● Work request:
Copy exactly the lines of the data below that run from the line holding "3) Phosphoenolpyruvate => Oxaloacetate. Reaction" through the line holding "7) Succinate => Succinyl-CoA. Reaction", both ends included.

Extracted data entries
######

## Reaction sequence 2
1) Acetyl-CoA => Pyruvate. 2 Reduced ferredoxin + Acetyl-CoA + CO2 + 2 H+ <=> 2 Oxidized ferredoxin + Pyruvate + CoA (R01196, EC 1.2.7.1, 1.2.7.11). Catalysed by pyruvate ferredoxin oxidoreductase alpha subunit: Ssol_0569, Ssol_2858; pyruvate ferredoxin oxidoreductase beta subunit: Ssol_0568, Ssol_2170, Ssol_2859; pyruvate ferredoxin oxidoreductase delta subunit: Ssol_0570, Ssol_2172, Ssol_2857; pyruvate ferredoxin oxidoreductase gamma subunit: Ssol_0571, Ssol_2173; 2-oxoglutarate/2-oxoacid ferredoxin oxidoreductase subunit alpha: Ssol_0633; 2-oxoglutarate/2-oxoacid ferredoxin oxidoreductase subunit beta: Ssol_0634.
2) Pyruvate => Phosphoenolpyruvate. ATP + Pyruvate + H2O <=> AMP + Phosphoenolpyruvate + Orthophosphate (R00199, EC 2.7.9.2). Catalysed by pyruvate, water dikinase: Ssol_1867.
3) Phosphoenolpyruvate => Oxaloacetate. Orthophosphate + Oxaloacetate <=> H2O + Phosphoenolpyruvate + CO2 (R00345, EC 4.1.1.31). Catalysed by phosphoenolpyruvate carboxylase: Ssol_0074.
4) Oxaloacetate => (S)-Malate. (S)-Malate + NAD+ <=> Oxaloacetate + NADH + H+ (R00342, EC 1.1.1.37). Catalysed by malate dehydrogenase: Ssol_0394.
5) (S)-Malate <=> Fumarate. (S)-Malate <=> Fumarate + H2O (R01082, EC 4.2.1.2). Catalysed by fumarate hydratase, class II: Ssol_2053.
6) Fumarate <=> Succinate. Quinone + Succinate <=> Hydroquinone + Fumarate (R02164, EC 1.3.5.1). Catalysed by succinate dehydrogenase flavoprotein subunit: Ssol_0170; succinate dehydrogenase iron-sulfur subunit: Ssol_0171; succinate dehydrogenase cytochrome b subunit: Ssol_0172; succinate dehydrogenase subunit D: Ssol_0173.
7) Succinate => Succinyl-CoA. ATP + Succinate + CoA <=> ADP + Orthophosphate + Succinyl-CoA (R00405, EC 6.2.1.5). Catalysed by succinyl-CoA synthetase alpha subunit: Ssol_0294; succinyl-CoA synthetase beta subunit: Ssol_0293.
8) Succinyl-CoA => Succinate semialdehyde. Reaction R09280 (Ssol_2908), as in step 10 of reaction sequence 1.
9) Succinate semialdehyde => 4-Hydroxybutanoic acid. Reaction R09281 (Ssol_1454), as in step 11 of reaction sequence 1.
10) 4-Hydroxybutanoic acid => 4-Hydroxybutyryl-CoA. Reaction R09279 (Ssol_2425), as in step 12 of reaction sequence 1.
11) 4-Hydroxybutyryl-CoA => Crotonoyl-CoA. Reaction R10782 (Ssol_0312, Ssol_0550), as in step 13 of reaction sequence 1.
12) Crotonoyl-CoA => (S)-3-Hydroxybutanoyl-CoA. Reaction R03026 (Ssol_0321, Ssol_0673), as in step 14 of reaction sequence 1.
13) (S)-3-Hydroxybutanoyl-CoA => Acetoacetyl-CoA. Reaction R01975 (Ssol_0321, Ssol_0673), as in step 15 of reaction sequence 1.
14) Acetoacetyl-CoA => Acetyl-CoA. Reaction R00238 (Ssol_0188, Ssol_0435, Ssol_0510, Ssol_0675, Ssol_1608, Ssol_2781, Ssol_2782), as in step 16 of reaction sequence 1.

## Reaction sequence 3
1) Acetyl-CoA => Pyruvate. Reaction R01196 (Ssol_0569, Ssol_2858, Ssol_0568, Ssol_2170, Ssol_2859, Ssol_0570, Ssol_2172, Ssol_2857, Ssol_0571, Ssol_2173, Ssol_0633, Ssol_0634), as in step 1 of reaction sequence 2.
2) Pyruvate => Phosphoenolpyruvate. Reaction R00199 (Ssol_1867), as in step 2 of reaction sequence 2.
3) Phosphoenolpyruvate => Oxaloacetate. Reaction R00345 (Ssol_0074), as in step 3 of reaction sequence 2.
4) Oxaloacetate => (S)-Malate. Reaction R00342 (Ssol_0394), as in step 4 of reaction sequence 2.
5) (S)-Malate <=> Fumarate. Reaction R01082 (Ssol_2053), as in step 5 of reaction sequence 2.
6) Fumarate <=> Succinate. Reaction R02164 (Ssol_0170, Ssol_0171, Ssol_0172, Ssol_0173), as in step 6 of reaction sequence 2.
7) Succinate => Succinyl-CoA. Reaction R00405 (Ssol_0294, Ssol_0293), as in step 7 of reaction sequence 2.
8) Succinyl-CoA => 2-Oxoglutarate. 2 Reduced ferredoxin + Succinyl-CoA + CO2 + 2 H+ <=> 2 Oxidized ferredoxin + 2-Oxoglutarate + CoA (R01197, EC 1.2.7.11, 1.2.7.3). Catalysed by 2-oxoglutarate/2-oxoacid ferredoxin oxidoreductase subunit alpha: Ssol_0633; 2-oxoglutarate/2-oxoacid ferredoxin oxidoreductase subunit beta: Ssol_0634.
9) 2-Oxoglutarate => Isocitrate. Isocitrate + NADP+ <=> 2-Oxoglutarate + CO2 + NADPH + H+ (R00267, EC 1.1.1.42). Catalysed by isocitrate dehydrogenase: Ssol_0001.
10) Isocitrate => cis-Aconitate. Isocitrate <=> cis-Aconitate + H2O (R01900, EC 4.2.1.3). Catalysed by aconitate hydratase: Ssol_2068.
11) cis-Aconitate => Citrate. Citrate <=> cis-Aconitate + H2O (R01325, EC 4.2.1.3). Catalysed by aconitate hydratase: Ssol_2068.
12) Citrate => (3S)-Citryl-CoA. Reaction R01322. No gene of this genome is placed on this step.
13) (3S)-Citryl-CoA => Oxaloacetate + Acetyl-CoA. Reaction R00354. No gene of this genome is placed on this step.

## Further reactions
- Acetate => Acetyl-CoA. ATP + Acetate + CoA <=> AMP + Diphosphate + Acetyl-CoA (R00235, EC 6.2.1.1). Catalysed by acetyl-CoA synthetase: Ssol_0035, Ssol_0665, Ssol_2702, Ssol_2779, Ssol_2788.

## Compounds on the map
CO2; Pyruvate; Acetyl-CoA; 2-Oxoglutarate; Acetate; Oxaloacetate; Succinate; Glyoxylate; Formate; Phosphoenolpyruvate; Malonyl-CoA; Succinyl-CoA; Propanoyl-CoA; Tetrahydrofolate; Fumarate; 5,10-Methylenetetrahydrofolate; (S)-Malate; Citrate; 3-Oxopropanoate; Acetyl phosphate; Succinate semialdehyde; 10-Formyltetrahydrofolate; CO; HCO3-; Isocitrate; Acetoacetyl-CoA; cis-Aconitate; 5-Methyltetrahydrofolate; 5,10-Methenyltetrahydrofolate; (3S)-Citryl-CoA; (S)-Methylmalonyl-CoA; Crotonoyl-CoA; Propenoyl-CoA; 4-Hydroxybutanoic acid; (3S)-Citramalyl-CoA; 3-Hydroxypropanoate; (S)-3-Hydroxybutanoyl-CoA; (R)-Methylmalonyl-CoA; L-Malyl-CoA; 3-Hydroxypropionyl-CoA; L-erythro-3-Methylmalyl-CoA; 2-Methylfumaryl-CoA; 4-Hydroxybutyryl-CoA; 3-Methylfumaryl-CoA

Name of this pathway: Carbon fixation pathways in prokaryotes - Saccharolobus solfataricus 98/2
KEGG pathway sol00720
Class: Metabolism > Energy metabolism

Carbon fixation is an important pathway for autotrophs living in various environments. Plants and cyanobacteria fix CO2 as organic compounds using solar energy mainly by the reductive pentose phosphate cycle (also called Calvin cycle, Calvin-Benson cycle, or Calvin-Benson-Bassham cycle). There are, at least, five additional carbon fixation pathways known to exist in autotrophic bacteria and archaea, which differ in reducing compounds, energy source, and oxygen sensitivity of enzymes. (i) The reductive citric acid cycle (Arnon-Buchanan cycle) is found in microaerophiles and anaerobes, such as green sulfur bacteria. In one complete turn of this cycle, four molecules of CO2 are fixed by the enzymes that are sensitive to oxygen, resulting in the production of one molecule of oxaloacetate, which is itself an intermediate of the cycle. (ii) The reductive acetyl-CoA pathway (Wood-Ljungdahl pathway) is found in strictly anaerobic bacteria and archaea (Proteobacteria, Planctomycetes, Spirochaetes, and Euryarchaeota), some of which are methane-forming. A bifunctional enzyme, carbon monoxide dehydrogenase/acetyl-CoA synthase, catalyzes the reactions from CO2 to CO and from CO2 to a methyl group, and then to generate acetyl-CoA. (iii) The 3-hydroxypropionate bicycle is found in some green non-sulphur bacteria of the family Chloroflexaceae. In one complete turn of this bicycle, three molecules of bicarbonate are converted into one molecule of pyruvate. In addition, this bicycle provides the secondary benefit of useful intermediates for biosynthesis: acetyl-CoA, glyoxylate, and succinyl-CoA. (iv) The hydroxypropionate-hydroxybutyrate cycle is found in aerobic Crenarchaeota, Acidianus, Metallosphaera, and Sulfolobales. Some of the intermediates and the carboxylation reactions are the same as in the 3-hydroxypropionate bicycle. One complete turn of this cycle generates two molecules of acetyl-CoA, one of which is reutilized in the the cycle and the other is removed for cell material biosynthesis. (v) The dicarboxylate-hydroxybutyrate cycle was named after its intermediates: succinate (a kind of dicarboxylate) and hydroxybutyrate. This cycle has been found only in Ignicoccus hospitals, a strictly anaerobic hyperthermophilic archaea. Recent genome study suggests that this cycle may exist in Desulfurococcales (to which Ignicoccus belongs) and Thermoproteales (a taxon close to the origin of archaea). The first half of the cycle, from acetyl-CoA to succinate-CoA, corresponds to the reductive citric acid cycle and the latter half of the cycle, from succinate-CoA to two molecules of acetyl-CoA, corresponds to the hydroxypropionate-hydroxybutyrate cycle.

## Modules complete in this genome
- Hydroxypropionate-hydroxybutylate cycle (M00375)

## Related pathways
- Carbon fixation by Calvin cycle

######

● Exercise solution:
3) Phosphoenolpyruvate => Oxaloacetate. Reaction R00345 (Ssol_0074), as in step 3 of reaction sequence 2.
4) Oxaloacetate => (S)-Malate. Reaction R00342 (Ssol_0394), as in step 4 of reaction sequence 2.
5) (S)-Malate <=> Fumarate. Reaction R01082 (Ssol_2053), as in step 5 of reaction sequence 2.
6) Fumarate <=> Succinate. Reaction R02164 (Ssol_0170, Ssol_0171, Ssol_0172, Ssol_0173), as in step 6 of reaction sequence 2.
7) Succinate => Succinyl-CoA. Reaction R00405 (Ssol_0294, Ssol_0293), as in step 7 of reaction sequence 2.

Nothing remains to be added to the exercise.